- Revista Veja
Ex-presidentes tinham freios internos inexistentes no atual
Presidentes que ocuparam até o fim os seus mandatos, falando da redemocratização para cá, tinham como traço comum uma espécie de freio interno que os impedia de ultrapassar (em público, ao menos) a risca de giz que determina até onde pode ir um mandatário. O limite de José Sarney era a transição democrática, o de Fernando Henrique, a consciência de que o poder em si limita, o de Lula, o apoio popular e/ou político.
Talvez não haja necessariamente relação de causa e efeito, mas fato é que os dois presidentes mandados de volta à planície antes de completado o tempo regulamentar, Fernando Collor e Dilma Rousseff, não tinham ou não utilizavam essa ferramenta tão essencial ao exercício da governança. Ambos de personalidade impositiva, faziam o gênero “vão ter de me aguentar”.
Má notícia para o senhor Jair, a quem tanto apraz ser do jeito que é, sem intenção de mudar. Disso sabemos, ninguém muda depois dos 60. Patente está também tratar-se de um caso de exibicionismo crônico, cujas causas aos meandros de sua mente pertencem. A dúvida, portanto, recai sobre aonde pensa chegar o presidente com essa pose de valentão old fashioned.

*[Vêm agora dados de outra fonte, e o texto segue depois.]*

Reaction sequence 5
1. UMP <=> UDP. ATP + UMP <=> ADP + UDP (R00158, EC 2.7.4.22). Catalysed by uridylate kinase: Cpin_0884.
2. UDP <=> UTP. ATP + UDP <=> ADP + UTP (R00156, EC 2.7.4.6). Catalysed by nucleoside-diphosphate kinase: Cpin_5469.
3. UTP => CTP. ATP + UTP + Ammonia <=> ADP + Orthophosphate + CTP (R00571, EC 6.3.4.2). Catalysed by CTP synthase: Cpin_6612. Alternatively: ATP + UTP + L-Glutamine + H2O <=> ADP + Orthophosphate + CTP + L-Glutamate (R00573, EC 6.3.4.2). Catalysed by CTP synthase: Cpin_6612.
4. CTP <=> CDP. ATP + CDP <=> ADP + CTP (R00570, EC 2.7.4.6). Catalysed by nucleoside-diphosphate kinase: Cpin_5469.

Reaction sequence 6
1. L-Aspartate => Iminoaspartate. L-Aspartate + Oxygen <=> Iminoaspartate + Hydrogen peroxide (R00481, EC 1.4.3.16). Catalysed by L-aspartate oxidase: Cpin_0950.
2. Iminoaspartate => Quinolinate. Quinolinate + 2 H2O + Orthophosphate <=> Iminoaspartate + Glycerone phosphate (R04292, EC 2.5.1.72). Catalysed by quinolinate synthase: Cpin_0742.
3. Quinolinate => Nicotinate D-ribonucleotide. Nicotinate D-ribonucleotide + Diphosphate + CO2 <=> Quinolinate + 5-Phospho-alpha-D-ribose 1-diphosphate (R03348, EC 2.4.2.19). Catalysed by nicotinate-nucleotide pyrophosphorylase (carboxylating): Cpin_0473.
4. Nicotinate D-ribonucleotide => Deamino-NAD+. ATP + Nicotinate D-ribonucleotide <=> Diphosphate + Deamino-NAD+ (R03005, EC 2.7.7.18). Catalysed by nicotinate-nucleotide adenylyltransferase: Cpin_0791.
5. Deamino-NAD+ => NAD+. ATP + Deamino-NAD+ + L-Glutamine + H2O <=> AMP + Diphosphate + NAD+ + L-Glutamate (R00257, EC 6.3.5.1). Catalysed by NAD+ synthase (glutamine-hydrolysing): Cpin_0217.

Reaction sequence 7
1. L-Valine <=> 3-Methyl-2-oxobutanoic acid. L-Valine + 2-Oxoglutarate <=> 3-Methyl-2-oxobutanoic acid + L-Glutamate (R01214, EC 2.6.1.42). Catalysed by branched-chain amino acid aminotransferase: Cpin_1604, Cpin_1919, Cpin_6961.
2. 3-Methyl-2-oxobutanoic acid => 2-Dehydropantoate. 5,10-Methylenetetrahydrofolate + 3-Methyl-2-oxobutanoic acid + H2O <=> Tetrahydrofolate + 2-Dehydropantoate (R01226, EC 2.1.2.11). Catalysed by 3-methyl-2-oxobutanoate hydroxymethyltransferase: Cpin_3683.
3. 2-Dehydropantoate => (R)-Pantoate. (R)-Pantoate + NADP+ <=> 2-Dehydropantoate + NADPH + H+ (R02472, EC 1.1.1.169). Catalysed by 2-dehydropantoate 2-reductase: Cpin_2873.
4. New starting compound: L-Aspartate => beta-Alanine. L-Aspartate <=> beta-Alanine + CO2 (R00489, EC 4.1.1.11). Catalysed by aspartate 1-decarboxylase: Cpin_3688.
5. (R)-Pantoate + beta-Alanine => Pantothenate. ATP + (R)-Pantoate + beta-Alanine <=> AMP + Diphosphate + Pantothenate (R02473, EC 6.3.2.1). Catalysed by pantoate--beta-alanine ligase: Cpin_3689.

Reaction sequence 8
1. Pantothenate => D-4'-Phosphopantothenate. ATP + Pantothenate <=> ADP + D-4'-Phosphopantothenate (R03018, EC 2.7.1.33). Catalysed by type I pantothenate kinase: Cpin_2317.
2. D-4'-Phosphopantothenate => (R)-4'-Phosphopantothenoyl-L-cysteine. CTP + D-4'-Phosphopantothenate + L-Cysteine <=> CMP + Diphosphate + (R)-4'-Phosphopantothenoyl-L-cysteine (R04231, EC 6.3.2.5). Catalysed by phosphopantothenoylcysteine decarboxylase / phosphopantothenate---cysteine ligase: Cpin_6966.
3. (R)-4'-Phosphopantothenoyl-L-cysteine => Pantetheine 4'-phosphate. (R)-4'-Phosphopantothenoyl-L-cysteine <=> Pantetheine 4'-phosphate + CO2 (R03269, EC 4.1.1.36). Catalysed by phosphopantothenoylcysteine decarboxylase / phosphopantothenate---cysteine ligase: Cpin_6966.
4. Pantetheine 4'-phosphate => Dephospho-CoA. ATP + Pantetheine 4'-phosphate <=> Diphosphate + Dephospho-CoA (R03035, EC 2.7.7.3). Catalysed by pantetheine-phosphate adenylyltransferase: Cpin_6230.
5. Dephospho-CoA => CoA. ATP + Dephospho-CoA <=> ADP + CoA (R00130, EC 2.7.1.24). Catalysed by dephospho-CoA kinase: Cpin_6250.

“Parceiros potenciais já tomam prudente distância de Bolsonaro”
É certo que desperta identificação em setores ainda amplos. Verdade também que serve de distração à ausência de qualificação para o exercício do cargo e faz a festa dos ressentidos, tanto os que o aplaudem quanto aqueles que acreditam exercer oposição atuando na mesma sintonia de insultos e fantasias persecutórias.
O dom de distrair, contudo, tende a desviar o autor de seus propósitos, levá-lo ao caminho da incoerência que resulta na quebra de princípios anteriormente defendidos. Daí para a perda de apoios importantes é questão de tempo. Acontece isso com Bolsonaro em seu afã de medir a República pela régua de seus interesses e convicções pessoais.

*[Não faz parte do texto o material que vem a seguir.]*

Tryptophan biosynthesis, chorismate => tryptophan (module M00023, complete in this genome)
1. Chorismate <=> Anthranilate. Chorismate + Ammonia <=> Anthranilate + Pyruvate + H2O (R00985, EC 4.1.3.27). Catalysed by anthranilate synthase component I: H3H32_29900; anthranilate synthase component II: H3H32_03995, H3H32_29905. Alternatively: Chorismate + L-Glutamine <=> Anthranilate + Pyruvate + L-Glutamate (R00986, EC 4.1.3.27). Catalysed by anthranilate synthase component I: H3H32_29900; anthranilate synthase component II: H3H32_03995, H3H32_29905.
2. Anthranilate <=> N-(5-Phospho-D-ribosyl)anthranilate. N-(5-Phospho-D-ribosyl)anthranilate + Diphosphate <=> Anthranilate + 5-Phospho-alpha-D-ribose 1-diphosphate (R01073, EC 2.4.2.18). Catalysed by anthranilate phosphoribosyltransferase: trpD (H3H32_29910).
3. N-(5-Phospho-D-ribosyl)anthranilate <=> 1-(2-Carboxyphenylamino)-1-deoxy-D-ribulose 5-phosphate (R03509, EC 5.3.1.24). Catalysed by phosphoribosylanthranilate isomerase: H3H32_17960, H3H32_24245, H3H32_29920.
4. 1-(2-Carboxyphenylamino)-1-deoxy-D-ribulose 5-phosphate <=> Indoleglycerol phosphate. 1-(2-Carboxyphenylamino)-1-deoxy-D-ribulose 5-phosphate <=> Indoleglycerol phosphate + CO2 + H2O (R03508, EC 4.1.1.48). Catalysed by indole-3-glycerol phosphate synthase: trpC (H3H32_29915).
5. Indoleglycerol phosphate <=> L-Tryptophan. L-Serine + Indoleglycerol phosphate <=> L-Tryptophan + D-Glyceraldehyde 3-phosphate + H2O (R02722, EC 4.2.1.20). Catalysed by tryptophan synthase alpha chain: H3H32_29940; tryptophan synthase beta chain: trpB (H3H32_29935).

Threonine biosynthesis, aspartate => homoserine => threonine (module M00018, complete in this genome)
1. L-Aspartate <=> 4-Phospho-L-aspartate. Reaction R00480 (H3H32_30440, H3H32_31275, thrA), as in step 1 of module M00527.
2. 4-Phospho-L-aspartate <=> L-Aspartate 4-semialdehyde. Reaction R02291 (H3H32_31825), as in step 2 of module M00527.
3. L-Aspartate 4-semialdehyde <=> L-Homoserine. L-Homoserine + NAD+ <=> L-Aspartate 4-semialdehyde + NADH + H+ (R01773, EC 1.1.1.3). Catalysed by bifunctional aspartokinase / homoserine dehydrogenase 1: thrA. Alternatively: L-Homoserine + NADP+ <=> L-Aspartate 4-semialdehyde + NADPH + H+ (R01775, EC 1.1.1.3). Catalysed by bifunctional aspartokinase / homoserine dehydrogenase 1: thrA.
4. L-Homoserine <=> O-Phospho-L-homoserine. ATP + L-Homoserine <=> ADP + O-Phospho-L-homoserine (R01771, EC 2.7.1.39). Catalysed by homoserine kinase: H3H32_35200.
5. O-Phospho-L-homoserine <=> L-Threonine. O-Phospho-L-homoserine + H2O <=> L-Threonine + Orthophosphate (R01466, EC 4.2.3.1). Catalysed by threonine synthase: H3H32_05360, thrC (H3H32_30185).

Lycopene biosynthesis, geranylgeranyl-PP => lycopene (module M00097, complete in this genome)
1. Geranylgeranyl diphosphate <=> Prephytoene diphosphate. 2 Geranylgeranyl diphosphate <=> Diphosphate + Prephytoene diphosphate (R02065, EC 2.5.1.32). Catalysed by 15-cis-phytoene synthase: H3H32_33800.
2. Prephytoene diphosphate <=> 15-cis-Phytoene. Prephytoene diphosphate <=> Diphosphate + 15-cis-Phytoene (R04218, EC 2.5.1.32). Catalysed by 15-cis-phytoene synthase: H3H32_33800.
3. 15-cis-Phytoene <=> 15,9'-dicis-Phytofluene. Reaction R09653. No gene of this genome is placed on this step.
4. 15,9'-dicis-Phytofluene <=> 9,15,9'-tricis-zeta-Carotene. Reaction R09654. No gene of this genome is placed on this step.
5. 9,15,9'-tricis-zeta-Carotene <=> 9,9'-dicis-zeta-Carotene. Reaction R09655. No gene of this genome is placed on this step.
6. 9,9'-dicis-zeta-Carotene <=> 7,9,9'-tricis-Neurosporene. Reaction R09656. No gene of this genome is placed on this step.
7. 7,9,9'-tricis-Neurosporene <=> 7,9,7',9'-tetracis-Lycopene. Reaction R09658. No gene of this genome is placed on this step.
8. 7,9,7',9'-tetracis-Lycopene <=> Lycopene. Reaction R07512. No gene of this genome is placed on this step.
9. From the product of step 2: 15-cis-Phytoene <=> all-trans-Phytofluene. 15-cis-Phytoene + Acceptor <=> all-trans-Phytofluene + Reduced acceptor (R09692, EC 1.3.99.28, 1.3.99.29, 1.3.99.31). Catalysed by phytoene desaturase: crtI (H3H32_33805).
10. all-trans-Phytofluene <=> all-trans-zeta-Carotene. all-trans-Phytofluene + Acceptor <=> all-trans-zeta-Carotene + Reduced acceptor (R04787, EC 1.3.99.28, 1.3.99.29, 1.3.99.31). Catalysed by phytoene desaturase: crtI.
11. all-trans-zeta-Carotene <=> all-trans-Neurosporene. all-trans-zeta-Carotene + Reduced acceptor + Oxygen <=> all-trans-Neurosporene + 2 H2O + Acceptor (R04798, EC 1.3.99.26, 1.3.99.28, 1.3.99.31). Catalysed by phytoene desaturase: crtI.
12. all-trans-Neurosporene <=> Lycopene. all-trans-Neurosporene + Reduced acceptor + Oxygen <=> Lycopene + Acceptor + 2 H2O (R04800, EC 1.3.99.26, 1.3.99.31). Catalysed by phytoene desaturase: crtI.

Quem o elegeu o fez na crença da prometida mudança de paradigmas vigentes nos governos do PT e até antes deles. Pois o que o presidente tem feito é justamente adotar e acirrar velhas práticas como o filhotismo, o mandonismo, o intervencionismo, o histrionismo e demais “ismos” incompatíveis com um ambiente de razoável modernidade e civilidade.
Esbravejou contra o aparelhamento petista, mas tenta aparelhar o Estado quando interfere no funcionamento de órgãos de fiscalização. Condenou roubalheira e desmandos, mas atua para proteger os suspeitos que lhe são caros. Confronta até o eleitorado robusto representado pelo agronegócio quando suas diatribes contra ações de preservação do meio ambiente põem o sustentáculo da pauta de exportações sob o risco de retaliações.
Daí é de perguntar: aonde pensa que vai esse valente? A continuar com a agenda e a conduta regressivas, irá a lugar nenhum, tantas são e serão as barreiras de contenção que encontrará num país que já percebeu as vantagens e se acostumou a viver nos parâmetros da institucionalidade.
Se pensa formatar adiante novo arranjo de alianças, é tarde, pois esses parceiros potenciais já guardam distância e se organizam para tomar rumos próprios.